EXERCISE GOAL
Write out again only the lines running from the one that contains "Column: 10020_2023_646_MOESM2_ESM.docx-0-Gene_1" to the end of the records below, including both the first and the last.

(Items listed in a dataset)

Paper: PMC10074862
Source: Rummagene, which extracts columns of genes from supplementary tables. Genes are given as human symbols even where the study used another organism, and not in the table's order.

Column: 10020_2023_646_MOESM2_ESM.docx-0-Gene
Caption: associated with hypoxia or/and angiogenesis was evaluated by real-time quantitative PCR (qPCR) (Additional file **2**)  Additional file 2: Table S2. Assays ID of commercial TaqMan gene Assays
Genes (28): ADM, ANGPT1, ANGPT2, ANGPT4, ANGPTL2, ANGPTL4, ARG1, BCL2, BNIP3, BSG, CTLA4, CXCR4, EDN1, EGF, ETS1, ETS2, FGF7, GAPDH, GUSB, HGF, HIF1A, HIF1AN, HIF3A, HMOX1, HPRT1, HSPA5, IDO1, IGF1

Column: 10020_2023_646_MOESM2_ESM.docx-0-Gene_1
Caption: associated with hypoxia or/and angiogenesis was evaluated by real-time quantitative PCR (qPCR) (Additional file **2**)  Additional file 2: Table S2. Assays ID of commercial TaqMan gene Assays
Genes (29): CD274, CXCL8, IGF2, IL10, IL1B, IL6, KIT, LDHA, MMP1, MMP2, MMP9, MYC, NANOG, NFE2L2, NFKB1, NOS2, PDGFB, PDK1, PTGS2, SLC2A1, SOX2, STAT3, TGFA, TGFB1, TNF, TP53, VEGFA, VEGFB, VEGFC

Column: 10020_2023_646_MOESM1_ESM.docx-0-Antigen
Caption: The guidelines of the International Society for Cell Therapy (ISCT) (Galipeau et al. 20**1**)  Additional file 1: Table S1. Panel used for the MenSCs phenotypic characterization
Genes (24): ALCAM, CD14, CD34, CD40, CD44, CD58, FAS, ICAM1, IL6R, ITGA1, ITGA5, ITGA6, ITGB1, ITGB2, KIT, LAMP1, MCAM, NCAM1, NT5E, PROM1, PTPRC, THY1, TNFRSF1B, VCAM1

ANSWER
Column: 10020_2023_646_MOESM2_ESM.docx-0-Gene_1
Caption: associated with hypoxia or/and angiogenesis was evaluated by real-time quantitative PCR (qPCR) (Additional file **2**)  Additional file 2: Table S2. Assays ID of commercial TaqMan gene Assays
Genes (29): CD274, CXCL8, IGF2, IL10, IL1B, IL6, KIT, LDHA, MMP1, MMP2, MMP9, MYC, NANOG, NFE2L2, NFKB1, NOS2, PDGFB, PDK1, PTGS2, SLC2A1, SOX2, STAT3, TGFA, TGFB1, TNF, TP53, VEGFA, VEGFB, VEGFC

Column: 10020_2023_646_MOESM1_ESM.docx-0-Antigen
Caption: The guidelines of the International Society for Cell Therapy (ISCT) (Galipeau et al. 20**1**)  Additional file 1: Table S1. Panel used for the MenSCs phenotypic characterization
Genes (24): ALCAM, CD14, CD34, CD40, CD44, CD58, FAS, ICAM1, IL6R, ITGA1, ITGA5, ITGA6, ITGB1, ITGB2, KIT, LAMP1, MCAM, NCAM1, NT5E, PROM1, PTPRC, THY1, TNFRSF1B, VCAM1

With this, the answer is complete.